● AIM OF THE EXERCISE
Go through the entries below and print, exactly, the lines starting at the one with "synthase: cysK_2 (Pdca_14590)." and ending at the one with "(Pdca_09760), prs (Pdca_20880).", keeping both ends and no others.

─── INPUT MATERIAL

Semi-phosphorylative Entner-Doudoroff pathway, gluconate => glycerate-3P (module M00308, partly present):
Step 1: D-Gluconic acid => 2-Dehydro-3-deoxy-D-gluconate. Reaction R01538. No gene of this genome is placed on this step.
Step 2: 2-Dehydro-3-deoxy-D-gluconate => 2-Dehydro-3-deoxy-6-phospho-D-gluconate. ATP + 2-Dehydro-3-deoxy-D-gluconate <=> ADP + 2-Dehydro-3-deoxy-6-phospho-D-gluconate (R01541, EC 2.7.1.45). Catalysed by 2-dehydro-3-deoxygluconokinase: Pdca_25720, Pdca_63970.
Step 3: 2-Dehydro-3-deoxy-6-phospho-D-gluconate <=> D-Glyceraldehyde 3-phosphate + Pyruvate (R05605, EC 4.1.2.14). Catalysed by 2-dehydro-3-deoxyphosphogluconate aldolase / (4S)-4-hydroxy-2-oxoglutarate aldolase: Pdca_35710, Pdca_63980.
Step 4: D-Glyceraldehyde 3-phosphate <=> 3-Phospho-D-glyceroyl phosphate. Reaction R01061 (Pdca_16070, Pdca_31730), as in step 3 of module M00165.
Step 5: 3-Phospho-D-glyceroyl phosphate <=> 3-Phospho-D-glycerate. Reaction R01512 (pgk_1, pgk_2), as in step 2 of module M00165.

Further reactions:
* Acetyl-CoA => Malonyl-CoA. ATP + Acetyl-CoA + HCO3- <=> ADP + Orthophosphate + Malonyl-CoA (R00742, EC 6.4.1.2). Catalysed by acetyl-CoA carboxylase, biotin carboxylase subunit: Pdca_34550; acetyl-CoA carboxylase biotin carboxyl carrier protein: Pdca_34560; acetyl-CoA/propionyl-CoA/long-chain acyl-CoA carboxylase, biotin carboxylase, biotin carboxyl carrier protein: Pdca_56850.
* 3-Hydroxypropionyl-CoA => Propenoyl-CoA. 3-Hydroxypropionyl-CoA <=> Propenoyl-CoA + H2O (R03045, EC 4.2.1.17). Catalysed by 3-hydroxyacyl-CoA dehydrogenase / enoyl-CoA hydratase / 3-hydroxybutyryl-CoA epimerase: fadB_1 (Pdca_07650).
* 2-Methylfumaryl-CoA <=> 3-Methylfumaryl-CoA (R09283, EC 5.4.1.3). Catalysed by 2-methylfumaryl-CoA isomerase: Pdca_37090.
* 3-Methylfumaryl-CoA => (3S)-Citramalyl-CoA. 3-Methylfumaryl-CoA + H2O <=> (3S)-Citramalyl-CoA (R09282, EC 4.2.1.153). Catalysed by 3-methylfumaryl-CoA hydratase: Pdca_37050.
* Crotonoyl-CoA <=> (S)-3-Hydroxybutanoyl-CoA. (S)-3-Hydroxybutanoyl-CoA <=> Crotonoyl-CoA + H2O (R03026, EC 4.2.1.150, 4.2.1.17). Catalysed by short-chain-enoyl-CoA hydratase: Pdca_39570, Pdca_61670; 3-hydroxyacyl-CoA dehydrogenase / enoyl-CoA hydratase / 3-hydroxybutyryl-CoA epimerase: fadB_1.
* (S)-3-Hydroxybutanoyl-CoA <=> Acetoacetyl-CoA. (S)-3-Hydroxybutanoyl-CoA + NAD+ <=> Acetoacetyl-CoA + NADH + H+ (R01975, EC 1.1.1.35). Catalysed by 3-hydroxyacyl-CoA dehydrogenase / enoyl-CoA hydratase / 3-hydroxybutyryl-CoA epimerase: fadB_1.
* Acetoacetyl-CoA <=> Acetyl-CoA. 2 Acetyl-CoA <=> CoA + Acetoacetyl-CoA (R00238, EC 2.3.1.9). Catalysed by acetyl-CoA C-acetyltransferase: Pdca_01540, Pdca_07640, Pdca_08190, atoB_1 (Pdca_10450), Pdca_50230, atoB_2 (Pdca_53830), atoB_3 (Pdca_54430), Pdca_63890, atoB_4 (Pdca_64410).
* Acetoacetyl-CoA <=> (R)-3-Hydroxybutanoyl-CoA. (R)-3-Hydroxybutanoyl-CoA + NADP+ <=> Acetoacetyl-CoA + NADPH + H+ (R01977, EC 1.1.1.36). Catalysed by acetoacetyl-CoA reductase: fabG_3 (Pdca_14850).
* (2S)-Ethylmalonyl-CoA <=> (2R)-Ethylmalonyl-CoA (R09979, EC 5.1.99.1). Catalysed by methylmalonyl-CoA/ethylmalonyl-CoA epimerase: mce.
* (2R)-Ethylmalonyl-CoA <=> (2S)-Methylsuccinyl-CoA (R09292, EC 5.4.99.63). Catalysed by ethylmalonyl-CoA mutase: Pdca_54640.
* (S)-Malate <=> Pyruvate. (S)-Malate + NAD+ <=> Pyruvate + CO2 + NADH + H+ (R00214, EC 1.1.1.38). Catalysed by malate dehydrogenase (oxaloacetate-decarboxylating): sfcA (Pdca_30730), Pdca_55910.
* 5,10-Methylenetetrahydromethanopterin => 5-Methyl-5,6,7,8-tetrahydromethanopterin. 5,10-Methylenetetrahydromethanopterin + Reduced coenzyme F420 <=> 5-Methyl-5,6,7,8-tetrahydromethanopterin + Coenzyme F420 (R04464, EC 1.5.98.2). Catalysed by 5,10-methylenetetrahydromethanopterin reductase: Pdca_12860, Pdca_25040, Pdca_29260, Pdca_36040.
* Acetate => Acetyl-CoA. ATP + Acetate + CoA <=> AMP + Diphosphate + Acetyl-CoA (R00235, EC 6.2.1.1). Catalysed by acetyl-CoA synthetase: acs_1 (Pdca_04730), acs_2 (Pdca_39770), acs_3 (Pdca_43800), Pdca_49030, Pdca_62990, Pdca_63290.
* 10-Formyltetrahydrofolate => 5,10-Methenyltetrahydrofolate. 5,10-Methenyltetrahydrofolate + H2O <=> 10-Formyltetrahydrofolate + H+ (R01655, EC 3.5.4.9). Catalysed by methylenetetrahydrofolate dehydrogenase (NADP+) / methenyltetrahydrofolate cyclohydrolase: folD_1 (Pdca_04050), folD_2 (Pdca_09700), folD_3 (Pdca_14230), folD_4 (Pdca_57350); methenyltetrahydrofolate cyclohydrolase: Pdca_14220.
* 5,10-Methenyltetrahydrofolate => 5,10-Methylenetetrahydrofolate. 5,10-Methylenetetrahydrofolate + NADP+ <=> 5,10-Methenyltetrahydrofolate + NADPH (R01220, EC 1.5.1.5). Catalysed by methylenetetrahydrofolate dehydrogenase (NADP+) / methenyltetrahydrofolate cyclohydrolase: folD_1, folD_2, folD_3, folD_4.
* 5,10-Methylenetetrahydrofolate => 5-Methyltetrahydrofolate. 5-Methyltetrahydrofolate + NAD+ <=> 5,10-Methylenetetrahydrofolate + NADH + H+ (R07168, EC 1.5.1.54). Catalysed by methylenetetrahydrofolate reductase (NADH): metF (Pdca_43130), Pdca_48130, Pdca_65180.
* Propanoyl-CoA => Propenoyl-CoA. Propanoyl-CoA + Oxygen <=> Propenoyl-CoA + Hydrogen peroxide (R12356, EC 1.3.3.6). Catalysed by acyl-CoA oxidase: Pdca_64430.
* 3-Oxopropanoate => Acetyl-CoA. 3-Oxopropanoate + CoA + NAD+ <=> Acetyl-CoA + CO2 + NADH + H+ (R00705, EC 1.2.1.18, 1.2.1.27). Catalysed by malonate-semialdehyde dehydrogenase (acetylating) / methylmalonate-semialdehyde dehydrogenase: mmsA (Pdca_44960), Pdca_61770.
* 3-Oxopropanoate => Acetyl-CoA. 3-Oxopropanoate + CoA + NADP+ <=> Acetyl-CoA + CO2 + NADPH + H+ (R00706, EC 1.2.1.18). Catalysed by malonate-semialdehyde dehydrogenase (acetylating) / methylmalonate-semialdehyde dehydrogenase: mmsA, Pdca_61770.
* 6-Phospho-D-gluconate => 2-Dehydro-3-deoxy-6-phospho-D-gluconate. 6-Phospho-D-gluconate <=> 2-Dehydro-3-deoxy-6-phospho-D-gluconate + H2O (R02036, EC 4.2.1.12). Catalysed by phosphogluconate dehydratase: edd (Pdca_35720).
* O-Acetyl-L-serine + Hydrogen sulfide => L-Cysteine. O-Acetyl-L-serine + Hydrogen sulfide <=> L-Cysteine + Acetate (R00897, EC 2.5.1.47). Catalysed by cysteine synthase: cysK_2 (Pdca_14590).
* D-Ribose 5-phosphate <=> 5-Phospho-alpha-D-ribose 1-diphosphate. ATP + D-Ribose 5-phosphate <=> AMP + 5-Phospho-alpha-D-ribose 1-diphosphate (R01049, EC 2.7.6.1). Catalysed by ribose-phosphate pyrophosphokinase: prsA (Pdca_09760), prs (Pdca_20880).
* 2-Oxoglutarate <=> L-Glutamate. L-Glutamate + NADP+ + H2O <=> 2-Oxoglutarate + Ammonia + NADPH + H+ (R00248, EC 1.4.1.3). Catalysed by glutamate dehydrogenase (NAD(P)+): Pdca_44190.
* Pyruvate => Acetyl-CoA. Pyruvate + CoA + NAD+ <=> Acetyl-CoA + CO2 + NADH + H+ (R00209, EC 1.2.1.104). Catalysed by pyruvate dehydrogenase E1 component: aceE_1 (Pdca_20660), aceE_2 (Pdca_23220); dihydrolipoyl dehydrogenase: pdhD_1, lpdA; pyruvate dehydrogenase E2 component (dihydrolipoyllysine-residue acetyltransferase): Pdca_24600.
* Butanoyl-CoA => Crotonoyl-CoA. Butanoyl-CoA + FAD <=> FADH2 + Crotonoyl-CoA (R01175, EC 1.3.3.6). Catalysed by acyl-CoA oxidase: Pdca_64430.
* Crotonoyl-CoA => Butanoyl-CoA. Butanoyl-CoA + NADP+ <=> Crotonoyl-CoA + NADPH + H+ (R09738, EC 1.3.1.86). Catalysed by crotonyl-CoA reductase: qor_4 (Pdca_54450).
* (S)-3-Hydroxybutanoyl-CoA <=> Acetoacetyl-CoA. (S)-3-Hydroxybutanoyl-CoA + NADP+ <=> Acetoacetyl-CoA + NADPH + H+ (R01976, EC 1.1.1.157). Catalysed by 3-hydroxybutyryl-CoA dehydrogenase: Pdca_32670, paaH (Pdca_54480), Pdca_61620, Pdca_61800.
* 2-Oxoglutarate => Succinyl-CoA. 2-Oxoglutarate + CoA + NAD+ <=> Succinyl-CoA + CO2 + NADH + H+ (R08549, EC 1.2.1.105). Catalysed by dihydrolipoyl dehydrogenase: pdhD_1, lpdA; multifunctional 2-oxoglutarate metabolism enzyme: kgd.
* alpha-D-Glucose 6-phosphate <=> beta-D-Fructose 6-phosphate (R02740, EC 5.3.1.9). Catalysed by glucose-6-phosphate isomerase: pgi_1, pgi_2.
* L-Serine => Ammonia + Pyruvate. L-Serine <=> Pyruvate + Ammonia (R00220, EC 4.3.1.17, 4.3.1.19). Catalysed by L-serine dehydratase: sdaA (Pdca_14120); threonine dehydratase: ilvA_1 (Pdca_10500), Pdca_17070, ilvA_2 (Pdca_56510).
* Ammonia => Carbamoyl phosphate. ATP + Ammonia + HCO3- <=> ADP + Carbamoyl phosphate + H2O (R00150, EC 2.7.2.2). Catalysed by carbamate kinase: Pdca_02960, Pdca_54690.
* Formate => CO2. Formate + NAD+ <=> H+ + CO2 + NADH (R00519, EC 1.17.1.9). Catalysed by formate dehydrogenase: Pdca_50890; formate dehydrogenase major subunit: Pdca_21160; formate dehydrogenase iron-sulfur subunit: Pdca_21170; formate dehydrogenase subunit delta: Pdca_21150; formate dehydrogenase subunit gamma: Pdca_21180.
* D-Gluconic acid => 6-Phospho-D-gluconate. ATP + D-Gluconic acid <=> ADP + 6-Phospho-D-gluconate (R01737, EC 2.7.1.12). Catalysed by gluconokinase: aroK (Pdca_12670).
* Formaldehyde => Formate. Formaldehyde + NAD+ + H2O <=> Formate + NADH + H+ (R00604, EC 1.2.1.46). Catalysed by glutathione-independent formaldehyde dehydrogenase: fdh (Pdca_35140).
* Formaldehyde => Formate. 2 Formaldehyde + H2O <=> Formate + Methanol (R00614, EC 1.2.98.1). Catalysed by formaldehyde dismutase / methanol dehydrogenase: Pdca_61440, Pdca_62050.
* Formaldehyde => Formate. S-(Hydroxymethyl)glutathione + NAD+ <=> S-Formylglutathione + NADH + H+ (R06983, EC 1.1.1.284). Catalysed by S-(hydroxymethyl)glutathione dehydrogenase / alcohol dehydrogenase: Pdca_29430, Pdca_39810.
* Formamide => Formate + Ammonia. Formamide + H2O <=> Formate + Ammonia (R00524, EC 3.5.1.49). Catalysed by formamidase: Pdca_00370.
* D-Glucono-1,5-lactone => D-Gluconic acid. D-Glucono-1,5-lactone + H2O <=> D-Gluconic acid (R01519, EC 3.1.1.17). Catalysed by gluconolactonase: Pdca_08260.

──────

● TASK RESULT
* O-Acetyl-L-serine + Hydrogen sulfide => L-Cysteine. O-Acetyl-L-serine + Hydrogen sulfide <=> L-Cysteine + Acetate (R00897, EC 2.5.1.47). Catalysed by cysteine synthase: cysK_2 (Pdca_14590).
* D-Ribose 5-phosphate <=> 5-Phospho-alpha-D-ribose 1-diphosphate. ATP + D-Ribose 5-phosphate <=> AMP + 5-Phospho-alpha-D-ribose 1-diphosphate (R01049, EC 2.7.6.1). Catalysed by ribose-phosphate pyrophosphokinase: prsA (Pdca_09760), prs (Pdca_20880).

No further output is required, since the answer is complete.